In dottrina (8), quindi, viene escluso in modo pacifico che possano essere ricompresi nella nozione di “casa”, cui fa riferimento la disposizione in commento, le cosiddette seconde case, utilizzate per i periodi di vacanza. E’ discusso, diversamente, quale sia la disciplina applicabile nel caso in cui la famiglia, per contingenti ragioni di lavoro od anche in considerazioni delle sole condizioni economiche, utilizzi, con sistematicità e continuità, più case. Pare prevalente in dottrina (9) l’opinione secondo cui sia in ogni caso necessario individuare, fra le case utilizzate, quella che possa considerarsi adibita a residenza familiare, sulla scorta i criteri di natura oggettiva e soggettiva. Non manca, tuttavia, chi (10) ritiene, in detto caso, che sia possibile che il diritto di abitazione, previsto dall’art. 540 secondo comma c.c., abbia ad oggetto più immobili. Meno controversa , invece, appare l’individuazione dell’oggetto del diritto d’uso; per espressa previsione normativa, il diritto d’uso cade sui mobili che corredano la casa adibita a residenza familiare. L’espressione “mobili che corredano” deve essere intesa in senso ampio, non riferendosi all’esclusivo mobilio, ma anche ad ogni altro bene mobile interno all’abitazione che ne consenta ed agevoli l’abitabilità e che favorisca il menage della famiglia.

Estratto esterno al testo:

Glycogen degradation, glycogen => glucose-6P (module M00855, complete in this genome)
1. Starch <=> D-Glucose 1-phosphate. Starch + Orthophosphate <=> Amylose + D-Glucose 1-phosphate (R02111, EC 2.4.1.1). Catalysed by glycogen phosphorylase: Rumal_0466, Rumal_2782; 4-alpha-glucanotransferase: Rumal_0289; pullulanase: Rumal_0334.
2. D-Glucose 1-phosphate <=> D-Glucose 6-phosphate (R08639, EC 5.4.2.2). Catalysed by phosphoglucomutase: Rumal_2924.

UDP-GlcA/GalA biosynthesis, UDP-Glc => UDP-GlcA => UDP-GalA (module M00999, complete in this genome)
1. UDP-glucose <=> UDP-glucuronate. UDP-glucose + H2O + 2 NAD+ <=> UDP-glucuronate + 2 NADH + 2 H+ (R00286, EC 1.1.1.22). Catalysed by UDPglucose 6-dehydrogenase: Rumal_0413, Rumal_3847.
2. UDP-glucuronate <=> UDP-D-galacturonate (R01385, EC 5.1.3.6). Catalysed by UDP-glucuronate 4-epimerase: Rumal_0412.

Tetrahydrofolate biosynthesis, GTP => THF (module M00126, partly present)
1. GTP <=> Formamidopyrimidine nucleoside triphosphate. Reaction R00428 (Rumal_0212, Rumal_0122), as in step 1 of module M00988.
2. Formamidopyrimidine nucleoside triphosphate <=> 2,5-Diaminopyrimidine nucleoside triphosphate. Reaction R05046 (Rumal_0212, Rumal_0122), as in step 2 of module M00988.
3. 2,5-Diaminopyrimidine nucleoside triphosphate <=> 2,5-Diamino-6-(5'-triphosphoryl-3',4'-trihydroxy-2'-oxopentyl)-amino-4-oxopyrimidine. Reaction R05048 (Rumal_0212, Rumal_0122), as in step 3 of module M00988.
4. 2,5-Diamino-6-(5'-triphosphoryl-3',4'-trihydroxy-2'-oxopentyl)-amino-4-oxopyrimidine <=> 7,8-Dihydroneopterin 3'-triphosphate. Reaction R04639 (Rumal_0212, Rumal_0122), as in step 4 of module M00988.
5. 7,8-Dihydroneopterin 3'-triphosphate <=> Dihydroneopterin phosphate. Reaction R04638. No gene of this genome is placed on this step.
6. Dihydroneopterin phosphate <=> 7,8-Dihydroneopterin. Reaction R04621. No gene of this genome is placed on this step.
7. 7,8-Dihydroneopterin <=> 6-(Hydroxymethyl)-7,8-dihydropterin. 7,8-Dihydroneopterin <=> Glycolaldehyde + 6-(Hydroxymethyl)-7,8-dihydropterin (R03504, EC 4.1.2.25). Catalysed by dihydroneopterin aldolase / 2-amino-4-hydroxy-6-hydroxymethyldihydropteridine diphosphokinase: Rumal_1924.
8. 6-(Hydroxymethyl)-7,8-dihydropterin <=> 6-Hydroxymethyl-7,8-dihydropterin diphosphate. ATP + 6-(Hydroxymethyl)-7,8-dihydropterin <=> AMP + 6-Hydroxymethyl-7,8-dihydropterin diphosphate (R03503, EC 2.7.6.3). Catalysed by dihydroneopterin aldolase / 2-amino-4-hydroxy-6-hydroxymethyldihydropteridine diphosphokinase: Rumal_1924.
9. From the product of step 7: 6-(Hydroxymethyl)-7,8-dihydropterin <=> Dihydropteroate. 6-(Hydroxymethyl)-7,8-dihydropterin + 4-Aminobenzoate <=> Dihydropteroate + H2O (R03066, EC 2.5.1.15). Catalysed by dihydropteroate synthase: Rumal_1923.
10. From the product of step 8: 6-Hydroxymethyl-7,8-dihydropterin diphosphate <=> Dihydropteroate. 6-Hydroxymethyl-7,8-dihydropterin diphosphate + 4-Aminobenzoate <=> Diphosphate + Dihydropteroate (R03067, EC 2.5.1.15). Catalysed by dihydropteroate synthase: Rumal_1923.
11. Dihydropteroate <=> Dihydrofolate. ATP + Dihydropteroate + L-Glutamate <=> ADP + Orthophosphate + Dihydrofolate (R02237, EC 6.3.2.12, 6.3.2.17). Catalysed by dihydrofolate synthase / folylpolyglutamate synthase: Rumal_1336, Rumal_2417.
12. Dihydrofolate <=> Tetrahydrofolate. Tetrahydrofolate + NAD+ <=> Dihydrofolate + NADH + H+ (R00936, EC 1.5.1.3). Catalysed by dihydrofolate reductase: Rumal_1925. Alternatively: Tetrahydrofolate + NADP+ <=> Dihydrofolate + NADPH + H+ (R00939, EC 1.5.1.3). Catalysed by dihydrofolate reductase: Rumal_1925.

De novo purine biosynthesis, PRPP + glutamine => IMP (module M00048, partly present)
1. 5-Phospho-alpha-D-ribose 1-diphosphate + L-Glutamine <=> 5-Phosphoribosylamine. 5-Phosphoribosylamine + Diphosphate + L-Glutamate <=> L-Glutamine + 5-Phospho-alpha-D-ribose 1-diphosphate + H2O (R01072, EC 2.4.2.14). Catalysed by amidophosphoribosyltransferase: Rumal_0259, Rumal_3942.
2. 5-Phosphoribosylamine <=> 5'-Phosphoribosylglycinamide. ATP + 5-Phosphoribosylamine + Glycine <=> ADP + Orthophosphate + 5'-Phosphoribosylglycinamide (R04144, EC 6.3.4.13). Catalysed by phosphoribosylamine---glycine ligase: Rumal_0267.
3. 5'-Phosphoribosylglycinamide <=> 5'-Phosphoribosyl-N-formylglycinamide. 10-Formyltetrahydrofolate + 5'-Phosphoribosylglycinamide <=> Tetrahydrofolate + 5'-Phosphoribosyl-N-formylglycinamide (R04325, EC 2.1.2.2). Catalysed by phosphoribosylglycinamide formyltransferase 1: Rumal_0265.
4. 5'-Phosphoribosyl-N-formylglycinamide <=> 2-(Formamido)-N1-(5'-phosphoribosyl)acetamidine. ATP + 5'-Phosphoribosyl-N-formylglycinamide + L-Glutamine + H2O <=> ADP + Orthophosphate + 2-(Formamido)-N1-(5'-phosphoribosyl)acetamidine + L-Glutamate (R04463, EC 6.3.5.3). Catalysed by phosphoribosylformylglycinamidine synthase: Rumal_1739.
5. 2-(Formamido)-N1-(5'-phosphoribosyl)acetamidine <=> Aminoimidazole ribotide. ATP + 2-(Formamido)-N1-(5'-phosphoribosyl)acetamidine <=> ADP + Orthophosphate + Aminoimidazole ribotide (R04208, EC 6.3.3.1). Catalysed by phosphoribosylformylglycinamidine cyclo-ligase: Rumal_0260.
6. Aminoimidazole ribotide <=> 5-Carboxyamino-1-(5-phospho-D-ribosyl)imidazole. Reaction R07404. No gene of this genome is placed on this step.
7. 5-Carboxyamino-1-(5-phospho-D-ribosyl)imidazole <=> 1-(5-Phospho-D-ribosyl)-5-amino-4-imidazolecarboxylate (R07405, EC 5.4.99.18). Catalysed by 5-(carboxyamino)imidazole ribonucleotide mutase: Rumal_0256.
8. 1-(5-Phospho-D-ribosyl)-5-amino-4-imidazolecarboxylate <=> 1-(5'-Phosphoribosyl)-5-amino-4-(N-succinocarboxamide)-imidazole. ATP + 1-(5-Phospho-D-ribosyl)-5-amino-4-imidazolecarboxylate + L-Aspartate <=> ADP + Orthophosphate + 1-(5'-Phosphoribosyl)-5-amino-4-(N-succinocarboxamide)-imidazole (R04591, EC 6.3.2.6). Catalysed by phosphoribosylaminoimidazole-succinocarboxamide synthase: Rumal_0258.
9. 1-(5'-Phosphoribosyl)-5-amino-4-(N-succinocarboxamide)-imidazole <=> 1-(5'-Phosphoribosyl)-5-amino-4-imidazolecarboxamide. 1-(5'-Phosphoribosyl)-5-amino-4-(N-succinocarboxamide)-imidazole <=> Fumarate + 1-(5'-Phosphoribosyl)-5-amino-4-imidazolecarboxamide (R04559, EC 4.3.2.2). Catalysed by adenylosuccinate lyase: Rumal_2935.
10. 1-(5'-Phosphoribosyl)-5-amino-4-imidazolecarboxamide <=> 1-(5'-Phosphoribosyl)-5-formamido-4-imidazolecarboxamide. 10-Formyltetrahydrofolate + 1-(5'-Phosphoribosyl)-5-amino-4-imidazolecarboxamide <=> Tetrahydrofolate + 1-(5'-Phosphoribosyl)-5-formamido-4-imidazolecarboxamide (R04560, EC 2.1.2.3). Catalysed by phosphoribosylaminoimidazolecarboxamide formyltransferase / IMP cyclohydrolase: Rumal_0271.
11. 1-(5'-Phosphoribosyl)-5-formamido-4-imidazolecarboxamide <=> IMP. IMP + H2O <=> 1-(5'-Phosphoribosyl)-5-formamido-4-imidazolecarboxamide (R01127, EC 3.5.4.10). Catalysed by phosphoribosylaminoimidazolecarboxamide formyltransferase / IMP cyclohydrolase: Rumal_0271; IMP cyclohydrolase: Rumal_0277.

Methionine biosynthesis, aspartate => homoserine => methionine (module M00017, partly present)
1. L-Aspartate <=> 4-Phospho-L-aspartate. Reaction R00480 (Rumal_2085), as in step 1 of module M00526.
2. 4-Phospho-L-aspartate <=> L-Aspartate 4-semialdehyde. Reaction R02291 (Rumal_2228), as in step 2 of module M00526.
3. L-Aspartate 4-semialdehyde <=> L-Homoserine. Reaction R01773 (Rumal_3157), as in step 3 of module M00018. Alternatively: Reaction R01775 (Rumal_3157), as in step 3 of module M00018.
4. L-Homoserine <=> O-Succinyl-L-homoserine. Succinyl-CoA + L-Homoserine <=> CoA + O-Succinyl-L-homoserine (R01777, EC 2.3.1.46). Catalysed by homoserine O-succinyltransferase/O-acetyltransferase: Rumal_2043, Rumal_2433.
5. O-Succinyl-L-homoserine <=> L-Cystathionine. Reaction R03260. No gene of this genome is placed on this step.
6. From the product of step 3: L-Homoserine <=> O-Phospho-L-homoserine. Reaction R01771 (Rumal_0246, Rumal_1784), as in step 4 of module M00018.
7. O-Phospho-L-homoserine <=> L-Cystathionine. Reaction R13363. No gene of this genome is placed on this step.
8. L-Cystathionine <=> L-Homocysteine. L-Cystathionine + H2O <=> L-Homocysteine + Ammonia + Pyruvate (R01286, EC 4.4.1.13). Catalysed by cysteine-S-conjugate beta-lyase: Rumal_2441.
9. L-Homocysteine <=> L-Methionine. 5-Methyltetrahydrofolate + L-Homocysteine <=> Tetrahydrofolate + L-Methionine (R00946, EC 2.1.1.13). Catalysed by 5-methyltetrahydrofolate--homocysteine methyltransferase: Rumal_3726. Alternatively: 5-Methyltetrahydropteroyltri-L-glutamate + L-Homocysteine <=> Tetrahydropteroyltri-L-glutamate + L-Methionine (R04405, EC 2.1.1.14). Catalysed by 5-methyltetrahydropteroyltriglutamate--homocysteine methyltransferase: Rumal_2444.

Tale diritto non abbraccia i beni mobili che, pur avendo lo scopo di arredare l’abitazione, rappresentino, in realtà, forme di investimento o strumenti per l’attività lavorativa, tenuto altresì conto del tenore di vita della famiglia e della professione svolta dal coniuge.
L’art. 548, 1° comma, c.c., come già specificato in corso di trattazione, stabilisce che il coniuge cui non è stata addebitata la separazione con sentenza passata in giudicato, ai sensi del 2° comma dell’art. 151 c.c., ha gli stessi diritti successori del coniuge non separato. In ordine all’attribuzione dei diritti di abitazione e di uso sono state avanzate due teorie:
a) Teoria negativa. Secondo una parte della dottrina, lo stato di separazione dei coniugi determina, di necessità, la mancanza del fondamentale requisito richiesto dalla legge per il sorgere dei diritti di abitazione e d’uso, ossia l’effettiva esistenza di una casa familiare.

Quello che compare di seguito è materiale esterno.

Fatty acid biosynthesis, initiation (module M00082, complete in this genome):
1. Acetyl-CoA => Malonyl-CoA. ATP + Acetyl-CoA + HCO3- <=> ADP + Orthophosphate + Malonyl-CoA (R00742, EC 6.4.1.2). Catalysed by acetyl-CoA carboxylase, biotin carboxylase subunit: accC (MY04_1084); acetyl-CoA carboxylase carboxyl transferase subunit alpha: MY04_2611; acetyl-CoA carboxylase carboxyl transferase subunit beta: MY04_0066; acetyl-CoA carboxylase biotin carboxyl carrier protein: accB (MY04_1083).
2. Malonyl-CoA => Malonyl-[acyl-carrier protein]. Malonyl-CoA + Acyl-carrier protein <=> CoA + Malonyl-[acyl-carrier protein] (R01626, EC 2.3.1.39). Catalysed by [acyl-carrier-protein] S-malonyltransferase: fabD (MY04_2761).
3. From the substrate of step 1: Acetyl-CoA => Acetyl-[acyl-carrier protein]. Reaction R01624. No gene of this genome is placed on this step.
4. Acetyl-[acyl-carrier protein] + Malonyl-[acyl-carrier protein] => Acetoacetyl-[acp]. Reaction R04355 (fabF), as in step 1 of module M00083.
* Alternative to steps 3-4: Acetyl-CoA + Malonyl-[acyl-carrier protein] => Acetoacetyl-[acp]. Acetyl-CoA + Malonyl-[acyl-carrier protein] <=> Acetoacetyl-[acp] + CoA + CO2 (R10707, EC 2.3.1.180). Catalysed by 3-oxoacyl-[acyl-carrier-protein] synthase III: MY04_0443, MY04_1081, MY04_1520, MY04_5303.

Further reactions:
* (S)-3-Hydroxyhexadecanoyl-CoA <=> 3-Oxopalmitoyl-CoA. (S)-3-Hydroxyhexadecanoyl-CoA + NAD+ <=> 3-Oxopalmitoyl-CoA + NADH + H+ (R04737, EC 1.1.1.35). Catalysed by 3-hydroxyacyl-CoA dehydrogenase: MY04_2813.
* 3-Oxopalmitoyl-CoA <=> Tetradecanoyl-CoA + Acetyl-CoA. Tetradecanoyl-CoA + Acetyl-CoA <=> CoA + 3-Oxopalmitoyl-CoA (R03991, EC 2.3.1.16). Catalysed by acetyl-CoA acyltransferase: MY04_2812.
* (S)-3-Hydroxytetradecanoyl-CoA <=> 3-Oxotetradecanoyl-CoA. (S)-3-Hydroxytetradecanoyl-CoA + NAD+ <=> 3-Oxotetradecanoyl-CoA + NADH (R04739, EC 1.1.1.35). Catalysed by 3-hydroxyacyl-CoA dehydrogenase: MY04_2813.
* 3-Oxotetradecanoyl-CoA <=> Lauroyl-CoA + Acetyl-CoA. Lauroyl-CoA + Acetyl-CoA <=> CoA + 3-Oxotetradecanoyl-CoA (R03858, EC 2.3.1.16). Catalysed by acetyl-CoA acyltransferase: MY04_2812.
* (S)-3-Hydroxydodecanoyl-CoA <=> 3-Oxododecanoyl-CoA. (S)-3-Hydroxydodecanoyl-CoA + NAD+ <=> 3-Oxododecanoyl-CoA + NADH + H+ (R04741, EC 1.1.1.35). Catalysed by 3-hydroxyacyl-CoA dehydrogenase: MY04_2813.
* 3-Oxododecanoyl-CoA <=> Decanoyl-CoA + Acetyl-CoA. Decanoyl-CoA + Acetyl-CoA <=> CoA + 3-Oxododecanoyl-CoA (R04742, EC 2.3.1.16). Catalysed by acetyl-CoA acyltransferase: MY04_2812.
* (S)-Hydroxydecanoyl-CoA <=> 3-Oxodecanoyl-CoA. (S)-Hydroxydecanoyl-CoA + NAD+ <=> 3-Oxodecanoyl-CoA + NADH + H+ (R04743, EC 1.1.1.35). Catalysed by 3-hydroxyacyl-CoA dehydrogenase: MY04_2813.
* 3-Oxodecanoyl-CoA <=> Octanoyl-CoA + Acetyl-CoA. Octanoyl-CoA + Acetyl-CoA <=> CoA + 3-Oxodecanoyl-CoA (R03778, EC 2.3.1.16). Catalysed by acetyl-CoA acyltransferase: MY04_2812.
* (S)-3-Hydroxyoctanoyl-CoA <=> 3-Oxooctanoyl-CoA. (S)-3-Hydroxyoctanoyl-CoA + NAD+ <=> 3-Oxooctanoyl-CoA + NADH + H+ (R04745, EC 1.1.1.35). Catalysed by 3-hydroxyacyl-CoA dehydrogenase: MY04_2813.
* 3-Oxooctanoyl-CoA <=> Hexanoyl-CoA + Acetyl-CoA. Hexanoyl-CoA + Acetyl-CoA <=> CoA + 3-Oxooctanoyl-CoA (R04747, EC 2.3.1.16). Catalysed by acetyl-CoA acyltransferase: MY04_2812.
* (S)-Hydroxyhexanoyl-CoA <=> 3-Oxohexanoyl-CoA. (S)-Hydroxyhexanoyl-CoA + NAD+ <=> 3-Oxohexanoyl-CoA + NADH + H+ (R04748, EC 1.1.1.35). Catalysed by 3-hydroxyacyl-CoA dehydrogenase: MY04_2813.
* 3-Oxohexanoyl-CoA <=> Butanoyl-CoA + Acetyl-CoA. Acetyl-CoA + Butanoyl-CoA <=> CoA + 3-Oxohexanoyl-CoA (R01177, EC 2.3.1.16, 2.3.1.9). Catalysed by acetyl-CoA C-acetyltransferase: MY04_1563; acetyl-CoA acyltransferase: MY04_2812.
* (S)-3-Hydroxybutanoyl-CoA <=> Acetoacetyl-CoA. (S)-3-Hydroxybutanoyl-CoA + NAD+ <=> Acetoacetyl-CoA + NADH + H+ (R01975, EC 1.1.1.35). Catalysed by 3-hydroxyacyl-CoA dehydrogenase: MY04_2813.
* Acetoacetyl-CoA <=> Acetyl-CoA. 2 Acetyl-CoA <=> CoA + Acetoacetyl-CoA (R00238, EC 2.3.1.16, 2.3.1.9). Catalysed by acetyl-CoA C-acetyltransferase: MY04_1563; acetyl-CoA acyltransferase: MY04_2812.
* Hexadecanoic acid => Palmitoyl-CoA. ATP + Hexadecanoic acid + CoA <=> AMP + Palmitoyl-CoA + Diphosphate (R01280, EC 6.2.1.3). Catalysed by long-chain-fatty-acid---CoA ligase: MY04_0425, MY04_1477, MY04_1965, MY04_3310, MY04_4708.
* Hexadecanoyl-[acp] => 3-Oxostearoyl-[acp]. Hexadecanoyl-[acp] + Malonyl-[acyl-carrier protein] <=> 3-Oxostearoyl-[acp] + Acyl-carrier protein + CO2 (R07762, EC 2.3.1.179). Catalysed by 3-oxoacyl-[acyl-carrier-protein] synthase II: fabF.
* 3-Oxostearoyl-[acp] => (3R)-3-Hydroxyoctadecanoyl-[acyl-carrier protein]. 3-Oxostearoyl-[acp] + NADPH + H+ <=> (3R)-3-Hydroxyoctadecanoyl-[acyl-carrier protein] + NADP+ (R07763, EC 1.1.1.100). Catalysed by 3-oxoacyl-[acyl-carrier protein] reductase: MY04_1873, MY04_2545, fabG.
* (2E)-Octadecenoyl-[acp] => Octadecanoyl-[acyl-carrier protein]. (2E)-Octadecenoyl-[acp] + NADH + H+ <=> Octadecanoyl-[acyl-carrier protein] + NAD+ (R07765, EC 1.3.1.9). Catalysed by enoyl-[acyl-carrier protein] reductase II: MY04_0721.
* Links Stearoyl-CoA and Oleoyl-CoA. Stearoyl-CoA + 2 Ferrocytochrome b5 + Oxygen + 2 H+ <=> Oleoyl-CoA + 2 Ferricytochrome b5 + 2 H2O (R02222, EC 1.14.19.1). Catalysed by stearoyl-CoA desaturase (Delta-9 desaturase): MY04_2675.

Modules complete in this genome:
* beta-Oxidation, acyl-CoA synthesis (M00086)
* Fatty acid biosynthesis, initiation (M00082)
* Fatty acid biosynthesis, elongation (M00083)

b) Teoria positiva (preferibile). L’opinione preferibile è nel senso che, dovendo essere impedito un forzoso mutamento dell’ambiente di vita, il coniuge superstite è titolare dei diritti in esame, ogni qualvolta abbia continuato a vivere nella casa già adibita a residenza familiare, vuoi in forza di accordo con l’altro coniuge, vuoi perché affidatario della prole (ex art. 155, comma 4°, c.c.) .

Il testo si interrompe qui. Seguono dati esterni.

29. L-carnitine transport via ABC system (periplasm)
   ATP [cytosol] + H2O [cytosol] + L-Carnitine [periplasm] => ADP [cytosol] + L-Carnitine [cytosol] + H+ [cytosol] + Phosphate [cytosol]
   Genes: CHCC10675_ID_2_44

30. L-carnitine outward transport (H+ antiport)
   L-Carnitine [periplasm] + H+ [periplasm] <=> L-Carnitine [cytosol] + H+ [cytosol]

31. D-alanine transport in via proton symport (periplasm)
   D-Alanine [periplasm] + H+ [periplasm] => D-Alanine [cytosol] + H+ [cytosol]
   Genes: CHCC10675_ID_16_14

32. D-arabinose transport via proton antiport (periplasm)
   H+ [periplasm] + D Arabinose [cytosol] => H+ [cytosol] + D Arabinose [periplasm]
   Genes: CHCC10675_ID_16_38 or CHCC10675_ID_29_60

33. D-serine transport in via proton symport (periplasm)
   H+ [periplasm] + D-Serine [periplasm] => H+ [cytosol] + D-Serine [cytosol]
   Genes: CHCC10675_ID_16_14

34. Iron (III) transport via ABC system (GTP) (periplasm)
   GTP [cytosol] + H2O [cytosol] + Fe3+ [periplasm] => Fe3+ [cytosol] + GDP [cytosol] + H+ [cytosol] + Phosphate [cytosol]
   Genes: CHCC10675_ID_16_18

35. Enterochelin transport2 via ABC system periplasm
   ATP [cytosol] + Enterochelin [cytosol] + H2O [cytosol] => ADP [cytosol] + H+ [cytosol] + Phosphate [cytosol] + Enterochelin [periplasm]
   Genes: CHCC10675_ID_45_21

36. D-fructuronate transport via proton symport, reversible (periplasm)
   D-Fructuronate [periplasm] + H+ [periplasm] <=> D-Fructuronate [cytosol] + H+ [cytosol]

37. D-galactose transport via ABC system (periplasm), EC 3.6.3.17
   ATP [cytosol] + H2O [cytosol] + D-Galactose [periplasm] => ADP [cytosol] + D-Galactose [cytosol] + H+ [cytosol] + Phosphate [cytosol]
   Genes: CHCC10675_ID_28_20 or CHCC10675_ID_49_21 or (CHCC10675_ID_28_20 and CHCC10675_ID_49_21)

38. D-gluconate transport via proton symport, reversible (periplasm)
   D-Gluconate [periplasm] + H+ [periplasm] <=> D-Gluconate [cytosol] + H+ [cytosol]

39. L-glutamate transport via ABC system (periplasm), EC 3.6.3.21
   ATP [cytosol] + H2O [cytosol] + L-Glutamate [periplasm] => ADP [cytosol] + L-Glutamate [cytosol] + H+ [cytosol] + Phosphate [cytosol]
   Genes: CHCC10675_ID_22_77 or CHCC10675_ID_67_8

40. 4-aminobutyrate/glutamate antiport (periplasm)
   4-Aminobutanoate [cytosol] + L-Glutamate [periplasm] <=> L-Glutamate [cytosol] + 4-Aminobutanoate [periplasm]
   Genes: CHCC10675_ID_45_39

41. Glycine transport in via proton symport (periplasm)
   Glycine [periplasm] + H+ [periplasm] => Glycine [cytosol] + H+ [cytosol]
   Genes: CHCC10675_ID_16_14

42. H2O transport via diffusion (periplasm)
   H2O [periplasm] <=> H2O [cytosol]
   Genes: spontaneous

43. Hexanoate transport via proton symport, reversible (periplasm)
   H+ [periplasm] + Hexanoate (n-C6:0) [periplasm] <=> H+ [cytosol] + Hexanoate (n-C6:0) [cytosol]

44. L-histidine transport via ABC system (periplasm), EC 3.6.3.21
   ATP [cytosol] + H2O [cytosol] + L-Histidine [periplasm] => ADP [cytosol] + H+ [cytosol] + L-Histidine [cytosol] + Phosphate [cytosol]
   Genes: CHCC10675_ID_31_8 or CHCC10675_ID_32_13 or CHCC10675_ID_39_20 or CHCC10675_ID_55_3

45. L-histidine reversible transport via proton symport (periplasm)
   H+ [periplasm] + L-Histidine [periplasm] <=> H+ [cytosol] + L-Histidine [cytosol]
   Genes: CHCC10675_ID_39_16

46. L-isoleucine transport via ABC system (periplasm)
   ATP [cytosol] + H2O [cytosol] + L-Isoleucine [periplasm] => ADP [cytosol] + H+ [cytosol] + L-Isoleucine [cytosol] + Phosphate [cytosol]
   Genes: CHCC10675_ID_39_20

47. Lactose transport via proton aniport (periplasm)
   Lactose [cytosol] + H+ [periplasm] => H+ [cytosol] + Lactose [periplasm]
   Genes: CHCC10675_ID_16_38

48. L-leucine transport via ABC system (periplasm)
   ATP [cytosol] + H2O [cytosol] + L-Leucine [periplasm] => ADP [cytosol] + H+ [cytosol] + L-Leucine [cytosol] + Phosphate [cytosol]
   Genes: CHCC10675_ID_39_20

49. L-lysine transport via ABC system (periplasm), EC 3.6.3.21
   ATP [cytosol] + H2O [cytosol] + L-Lysine [periplasm] => ADP [cytosol] + H+ [cytosol] + L-Lysine [cytosol] + Phosphate [cytosol]
   Genes: CHCC10675_ID_31_8 or CHCC10675_ID_32_13 or CHCC10675_ID_55_3

50. L-lysine transport in via proton symport (periplasm)
   H+ [periplasm] + L-Lysine [periplasm] => H+ [cytosol] + L-Lysine [cytosol]
   Genes: CHCC10675_ID_16_3 or CHCC10675_ID_59_1

51. Nickel transport out via antiport (periplasm)
   Nickel [cytosol] + H+ [periplasm] + Potassium [periplasm] => H+ [cytosol] + Potassium [cytosol] + Nickel [periplasm]
   Genes: CHCC10675_ID_16_84

52. Phosphatidate transport via ABC system (n-C12:0, periplasm)
   ATP [cytosol] + H2O [cytosol] + 1,2-didodecanoyl-sn-glycerol 3-phosphate [cytosol] => ADP [cytosol] + H+ [cytosol] + Phosphate [cytosol] + 1,2-didodecanoyl-sn-glycerol 3-phosphate [periplasm]
   Genes: CHCC10675_ID_16_131

53. Phosphatidate transport via ABC system (n-C14:0, periplasm)
   ATP [cytosol] + H2O [cytosol] + 1,2-ditetradecanoyl-sn-glycerol 3-phosphate [cytosol] => ADP [cytosol] + H+ [cytosol] + Phosphate [cytosol] + 1,2-ditetradecanoyl-sn-glycerol 3-phosphate [periplasm]
   Genes: CHCC10675_ID_16_131

54. Phosphatidate transport via ABC system (n-C16:0, periplasm)
   ATP [cytosol] + H2O [cytosol] + 1,2-dihexadecanoyl-sn-glycerol 3-phosphate [cytosol] => ADP [cytosol] + H+ [cytosol] + Phosphate [cytosol] + 1,2-dihexadecanoyl-sn-glycerol 3-phosphate [periplasm]
   Genes: CHCC10675_ID_16_131

55. Phosphatidate transport via ABC system (n-C16:1, periplasm)
   ATP [cytosol] + H2O [cytosol] + 1,2-dihexadec-9-enoyl-sn-glycerol 3-phosphate [cytosol] => ADP [cytosol] + H+ [cytosol] + Phosphate [cytosol] + 1,2-dihexadec-9-enoyl-sn-glycerol 3-phosphate [periplasm]
   Genes: CHCC10675_ID_16_131

56. Phosphatidate transport via ABC system (n-C18:0, periplasm)
   ATP [cytosol] + H2O [cytosol] + 1,2-dioctadecanoyl-sn-glycerol 3-phosphate [cytosol] => ADP [cytosol] + H+ [cytosol] + Phosphate [cytosol] + 1,2-dioctadecanoyl-sn-glycerol 3-phosphate [periplasm]
   Genes: CHCC10675_ID_16_131

57. Phosphatidate transport via ABC system (n-C18:1, periplasm)
   ATP [cytosol] + H2O [cytosol] + 1,2-dioctadec-11-enoyl-sn-glycerol 3-phosphate [cytosol] => ADP [cytosol] + H+ [cytosol] + Phosphate [cytosol] + 1,2-dioctadec-11-enoyl-sn-glycerol 3-phosphate [periplasm]
   Genes: CHCC10675_ID_16_131

58. Phenylacetic acid transport via sodium symport MSF
   Sodium [periplasm] + Phenylacetic acid [periplasm] <=> Sodium [cytosol] + Phenylacetic acid [cytosol]

59. Phosphatidylethanolamine transport via ABC system (n-C12:0, periplasm)
   ATP [cytosol] + H2O [cytosol] + Phosphatidylethanolamine (didodecanoyl, n-C12:0) [cytosol] => ADP [cytosol] + H+ [cytosol] + Phosphate [cytosol] + Phosphatidylethanolamine (didodecanoyl, n-C12:0) [periplasm]
   Genes: CHCC10675_ID_16_131

60. Phosphatidylethanolamine transport via ABC system (n-C14:0, periplasm)
   ATP [cytosol] + H2O [cytosol] + Phosphatidylethanolamine (ditetradecanoyl, n-C14:0) [cytosol] => ADP [cytosol] + H+ [cytosol] + Phosphate [cytosol] + Phosphatidylethanolamine (ditetradecanoyl, n-C14:0) [periplasm]
   Genes: CHCC10675_ID_16_131

61. Phosphatidylethanolamine transport via ABC system (n-C14:1, periplasm)
   ATP [cytosol] + H2O [cytosol] + Phosphatidylethanolamine (ditetradec-7-enoyl, n-C14:1) [cytosol] => ADP [cytosol] + H+ [cytosol] + Phosphate [cytosol] + Phosphatidylethanolamine (ditetradec-7-enoyl, n-C14:1) [periplasm]
   Genes: CHCC10675_ID_16_131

Per quanto concerne la posizione ereditaria del coniuge putativo, pur essendo essa espressamente regolata dall’art. 584 c.c. nell’ambito della disciplina delle successioni legittime, deve intendersi del tutto parificata, anche in relazione alla qualità di legittimario, a quello del coniuge unito al de cuius da valido vincolo matrimoniale fino a quando non intervenga il passaggio in giudicato della sentenza che pronuncia la nullità del matrimonio. Infatti, prima del passaggio in giudicato della sentenza che pronuncia la nullità, si producono gli stessi effetti del matrimonio valido a favore del coniuge putativo; il che, a significare, che ,se la successione del defunto si è aperta prima del passaggio in giudicato della sentenza che dichiara nullo il vincolo matrimoniale, il coniuge putativo superstite godrà della medesima posizione successoria riservata dal legislatore al coniuge superstite unito al de cuius da valido matrimonio. Pertanto, ove al momento della morte del de cuius tale passaggio si sia ormai verificato, il coniuge putativo non potrà più vantare alcuna pretesa successoria.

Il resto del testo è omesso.